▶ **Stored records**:

Column: can-24-4211_supplementary_table_2_suppst2.xlsx-Ref-plasmid-Unnamed_1
Genes (308): GUK1, METAP1D, PCK2, TMLHE, AURKAIP1, TIMM17A, RPL34, HADH, SUCLG1, MRPL43, GLRX5, PARS2, MRPL30, NDUFB1, ATP5PD, MIX23, GRPEL1, CHCHD1, CHCHD7, CARS2, TRUB2, TRIAP1, DLST, SCO1, PPA2, OPA1, HSPA9, MRPL33, HIGD2A, RTN4IP1, FECH, MRPL40, MRPL16, PRSS35, ACAD9, KARS1, CYC1, FDXR, COX7B, TIMM9, SERHL2, MTX2, GFM2, GPX4, SDHA, COX20, AGR2, RPS15A, ATP5F1B, TIMM13, DNAJC11, GATB, DUT, ARL2, TFAM, MRPL34, BLTP2, MRPL48, COASY, MRPS14, GLOD4, PARK7, PTPMT1, PREPL, SECISBP2, IARS2, SLC30A9, TARS1, TUFM, RCC1L, PRELID1, PTCD3, NFU1, MRPL12, GLRX2, VARS2, TIMM10, ATP5ME, MTFMT, GFER, POLG2, MRPL41, FASTKD5, MTRF1L, LRPPRC, TRNT1, MTG1, MRPS2, FIS1, FPGS, SLC3A2, NDUFA1, ABCB7, MRPL2, MFN2, NDUFV1, COA6, ATP5F1D, SLC25A24, COX14, CCT7, MGARP, PHB1, HSPD1, COX7C, TFB1M, GADD45GIP1, ETFRF1, PCCA, NDUFB4, RCN2, PGS1, PHB2, NDUFB6, ISCA2, MIPEP, TRMU, ATAD1, FDX2, AKR1B10, MRPS31, SUPV3L1, NDUFS2, COA7, MRPL52, ACOX3, SPTLC2, TXNDC12, PTRH2, CHCHD4, TKT, MICOS10, COX16, ATP5F1C, ACOX1, SURF1, YME1L1, PTPN4, UQCRC1, RFK, IDH3A, NFS1, NDUFS8, RARS1, MRPL57, IMMP1L, ATP5PB, IMMT, HSCB, TEFM, NDUFA9, HSD17B4, OSBPL1A, ALKBH1, CYCS, RPS14, OXSM, NT5DC3, STARD7, QRSL1, EARS2, MRPS10, NDUFAF8, FXN, RPL35A, LIPT1, TOP1MT, FASTKD1, ABHD10, MRPL49, SETD9, ATP5MF, PMPCA, PAK5, DHX30, COX15, TPI1, MRPS18A, GK, GAPDH, ALDH18A1, SAMM50, PAICS, MRPS27, SARS2, UQCRFS1, DHODH, MYC, PRORP, NDUFA8, COQ10B, TOMM20, NUCB2, CCDC90B, MRPL3, COQ5, YARS2, NDUFAF2, MRPL13, MRPL15, DTYMK, METTL17, ACADM, MTIF2, MRPL44, PMPCB, TWNK, AK4, NDUFB7, GFM1, POLRMT, DDX28, SOD1, MRPS12, HSPE1, PDE12, RPUSD4, LYRM4, NDUFV2, ACO2, LARS2, MRPL50, FAM185A, ABCD1, RPS18, HMBS, NDUFAF6, PPWD1, RARS2, CPT2, THG1L, MRRF, MRM2, NARS2, ALDH1L2, PDHX, SOD2, PDSS2, PSMA6, DARS2, MRPS18C, TOP3A, TIMM29, PNPT1, MRPL53, NDUFS1, ME2, COA5, RPL10A, MTG2, ENTHD1, DNM1L, ALDH5A1, DNAJA3, TARS2, AIFM1, ATP5F1A, TXNRD1, TIMM44, MRPS25, MRPL21, MRPS34, MTERF4, PET100, SDHB, PSAT1, AFG3L2, SDHAF2, MRPL4, MRPS23, MRPS22, FARS2, HMGCS1, MRPS7, SLC25A40, C1QBP, TAMM41, MRPS9, UQCRB, NME3, ISCA1, MARS2, COX4I1, PRELID3B, COX17, HSD17B10, MRPL39, SLC25A3, LYRM7, MRPL32, COQ4, CMC4, CLPP, MRPL17, DNA2, CCDC51, MRPL28, TSFM, COX6B1, BCS1L, LIPT2, COX10, LYPLAL1, ELAC2, LONP1, MTPAP, MRPL42, SLC25A27

Column: can-24-4211_supplementary_table_2_suppst2.xlsx-Ref-plasmid-Unnamed_2
Genes (30): DUT, RARS1, PPA2, MRPL39, NFS1, DLST, IARS2, RPL35A, ISCA2, HSPD1, ABCB7, RPL10A, CPT2, PHB2, MRPS18C, RPS14, ELAC2, SOD1, PNPT1, GPX4, GRPEL1, PSMA6, PRELID1, TXNRD1, HADH, PPWD1, CCT7, LONP1, DNA2, RPS18

Column: can-24-4211_supplementary_table_2_suppst2.xlsx-Ref-plasmid-Unnamed_3
Genes (30): NFS1, DUT, GPX4, TPI1, COX7C, COX17, GFER, GRPEL1, CLPP, PRELID1, FDX2, DHODH, DTYMK, GAPDH, PHB1, MYC, RPS18, RPL10A, LONP1, MRPS34, ISCA2, CCT7, GUK1, SLC3A2, PHB2, HSPD1, HSCB, RPL35A, YARS2, PRELID3B

Column: can-24-4211_supplementary_table_2_suppst2.xlsx-Ref-plasmid-Unnamed_4
Genes (30): CMC4, IMMT, TOMM20, PTRH2, GLOD4, TARS2, SETD9, TXNDC12, COX4I1, SOD1, PTPN4, RPL34, PRELID1, MRPS9, TIMM13, MTIF2, HSD17B4, MRPS27, RARS1, NDUFB1, NDUFB6, CHCHD4, AK4, RCN2, MRPL43, DHX30, NME3, TRUB2, FAM185A, BLTP2

Column: can-24-4211_supplementary_table_2_suppst2.xlsx-Ref-plasmid-Unnamed_34
Genes (29): FPGS, DHODH, CYCS, TIMM10, HSPE1, ACOX1, DTYMK, VARS2, DNAJC11, PSMA6, SERHL2, MARS2, HSPA9, ATP5F1A, HSPD1, BCS1L, LONP1, TWNK, MRPL57, YARS2, MFN2, PHB2, RPS18, TIMM17A, MRPS25, COX15, SDHA, FDXR, HMGCS1

Column: can-24-4211_supplementary_table_2_suppst2.xlsx-Ref-plasmid-Unnamed_44
Genes (29): MRPS18C, MRPL44, PSMA6, SLC30A9, MRPL53, DARS2, MRPL52, ATP5PB, RPL34, SLC25A3, MRPL15, ATAD1, PET100, PPA2, ABCB7, MIX23, LYRM7, LYPLAL1, UQCRB, MRPL48, CLPP, PNPT1, SLC25A27, UQCRFS1, AKR1B10, NARS2, MTERF4, NDUFAF2, MRPS10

▶ **Work to be completed**: Each line shown above needs to be transcribed exactly.

▶ **Task answer**:
Column: can-24-4211_supplementary_table_2_suppst2.xlsx-Ref-plasmid-Unnamed_1
Genes (308): GUK1, METAP1D, PCK2, TMLHE, AURKAIP1, TIMM17A, RPL34, HADH, SUCLG1, MRPL43, GLRX5, PARS2, MRPL30, NDUFB1, ATP5PD, MIX23, GRPEL1, CHCHD1, CHCHD7, CARS2, TRUB2, TRIAP1, DLST, SCO1, PPA2, OPA1, HSPA9, MRPL33, HIGD2A, RTN4IP1, FECH, MRPL40, MRPL16, PRSS35, ACAD9, KARS1, CYC1, FDXR, COX7B, TIMM9, SERHL2, MTX2, GFM2, GPX4, SDHA, COX20, AGR2, RPS15A, ATP5F1B, TIMM13, DNAJC11, GATB, DUT, ARL2, TFAM, MRPL34, BLTP2, MRPL48, COASY, MRPS14, GLOD4, PARK7, PTPMT1, PREPL, SECISBP2, IARS2, SLC30A9, TARS1, TUFM, RCC1L, PRELID1, PTCD3, NFU1, MRPL12, GLRX2, VARS2, TIMM10, ATP5ME, MTFMT, GFER, POLG2, MRPL41, FASTKD5, MTRF1L, LRPPRC, TRNT1, MTG1, MRPS2, FIS1, FPGS, SLC3A2, NDUFA1, ABCB7, MRPL2, MFN2, NDUFV1, COA6, ATP5F1D, SLC25A24, COX14, CCT7, MGARP, PHB1, HSPD1, COX7C, TFB1M, GADD45GIP1, ETFRF1, PCCA, NDUFB4, RCN2, PGS1, PHB2, NDUFB6, ISCA2, MIPEP, TRMU, ATAD1, FDX2, AKR1B10, MRPS31, SUPV3L1, NDUFS2, COA7, MRPL52, ACOX3, SPTLC2, TXNDC12, PTRH2, CHCHD4, TKT, MICOS10, COX16, ATP5F1C, ACOX1, SURF1, YME1L1, PTPN4, UQCRC1, RFK, IDH3A, NFS1, NDUFS8, RARS1, MRPL57, IMMP1L, ATP5PB, IMMT, HSCB, TEFM, NDUFA9, HSD17B4, OSBPL1A, ALKBH1, CYCS, RPS14, OXSM, NT5DC3, STARD7, QRSL1, EARS2, MRPS10, NDUFAF8, FXN, RPL35A, LIPT1, TOP1MT, FASTKD1, ABHD10, MRPL49, SETD9, ATP5MF, PMPCA, PAK5, DHX30, COX15, TPI1, MRPS18A, GK, GAPDH, ALDH18A1, SAMM50, PAICS, MRPS27, SARS2, UQCRFS1, DHODH, MYC, PRORP, NDUFA8, COQ10B, TOMM20, NUCB2, CCDC90B, MRPL3, COQ5, YARS2, NDUFAF2, MRPL13, MRPL15, DTYMK, METTL17, ACADM, MTIF2, MRPL44, PMPCB, TWNK, AK4, NDUFB7, GFM1, POLRMT, DDX28, SOD1, MRPS12, HSPE1, PDE12, RPUSD4, LYRM4, NDUFV2, ACO2, LARS2, MRPL50, FAM185A, ABCD1, RPS18, HMBS, NDUFAF6, PPWD1, RARS2, CPT2, THG1L, MRRF, MRM2, NARS2, ALDH1L2, PDHX, SOD2, PDSS2, PSMA6, DARS2, MRPS18C, TOP3A, TIMM29, PNPT1, MRPL53, NDUFS1, ME2, COA5, RPL10A, MTG2, ENTHD1, DNM1L, ALDH5A1, DNAJA3, TARS2, AIFM1, ATP5F1A, TXNRD1, TIMM44, MRPS25, MRPL21, MRPS34, MTERF4, PET100, SDHB, PSAT1, AFG3L2, SDHAF2, MRPL4, MRPS23, MRPS22, FARS2, HMGCS1, MRPS7, SLC25A40, C1QBP, TAMM41, MRPS9, UQCRB, NME3, ISCA1, MARS2, COX4I1, PRELID3B, COX17, HSD17B10, MRPL39, SLC25A3, LYRM7, MRPL32, COQ4, CMC4, CLPP, MRPL17, DNA2, CCDC51, MRPL28, TSFM, COX6B1, BCS1L, LIPT2, COX10, LYPLAL1, ELAC2, LONP1, MTPAP, MRPL42, SLC25A27

Column: can-24-4211_supplementary_table_2_suppst2.xlsx-Ref-plasmid-Unnamed_2
Genes (30): DUT, RARS1, PPA2, MRPL39, NFS1, DLST, IARS2, RPL35A, ISCA2, HSPD1, ABCB7, RPL10A, CPT2, PHB2, MRPS18C, RPS14, ELAC2, SOD1, PNPT1, GPX4, GRPEL1, PSMA6, PRELID1, TXNRD1, HADH, PPWD1, CCT7, LONP1, DNA2, RPS18

Column: can-24-4211_supplementary_table_2_suppst2.xlsx-Ref-plasmid-Unnamed_3
Genes (30): NFS1, DUT, GPX4, TPI1, COX7C, COX17, GFER, GRPEL1, CLPP, PRELID1, FDX2, DHODH, DTYMK, GAPDH, PHB1, MYC, RPS18, RPL10A, LONP1, MRPS34, ISCA2, CCT7, GUK1, SLC3A2, PHB2, HSPD1, HSCB, RPL35A, YARS2, PRELID3B

Column: can-24-4211_supplementary_table_2_suppst2.xlsx-Ref-plasmid-Unnamed_4
Genes (30): CMC4, IMMT, TOMM20, PTRH2, GLOD4, TARS2, SETD9, TXNDC12, COX4I1, SOD1, PTPN4, RPL34, PRELID1, MRPS9, TIMM13, MTIF2, HSD17B4, MRPS27, RARS1, NDUFB1, NDUFB6, CHCHD4, AK4, RCN2, MRPL43, DHX30, NME3, TRUB2, FAM185A, BLTP2

Column: can-24-4211_supplementary_table_2_suppst2.xlsx-Ref-plasmid-Unnamed_34
Genes (29): FPGS, DHODH, CYCS, TIMM10, HSPE1, ACOX1, DTYMK, VARS2, DNAJC11, PSMA6, SERHL2, MARS2, HSPA9, ATP5F1A, HSPD1, BCS1L, LONP1, TWNK, MRPL57, YARS2, MFN2, PHB2, RPS18, TIMM17A, MRPS25, COX15, SDHA, FDXR, HMGCS1

Column: can-24-4211_supplementary_table_2_suppst2.xlsx-Ref-plasmid-Unnamed_44
Genes (29): MRPS18C, MRPL44, PSMA6, SLC30A9, MRPL53, DARS2, MRPL52, ATP5PB, RPL34, SLC25A3, MRPL15, ATAD1, PET100, PPA2, ABCB7, MIX23, LYRM7, LYPLAL1, UQCRB, MRPL48, CLPP, PNPT1, SLC25A27, UQCRFS1, AKR1B10, NARS2, MTERF4, NDUFAF2, MRPS10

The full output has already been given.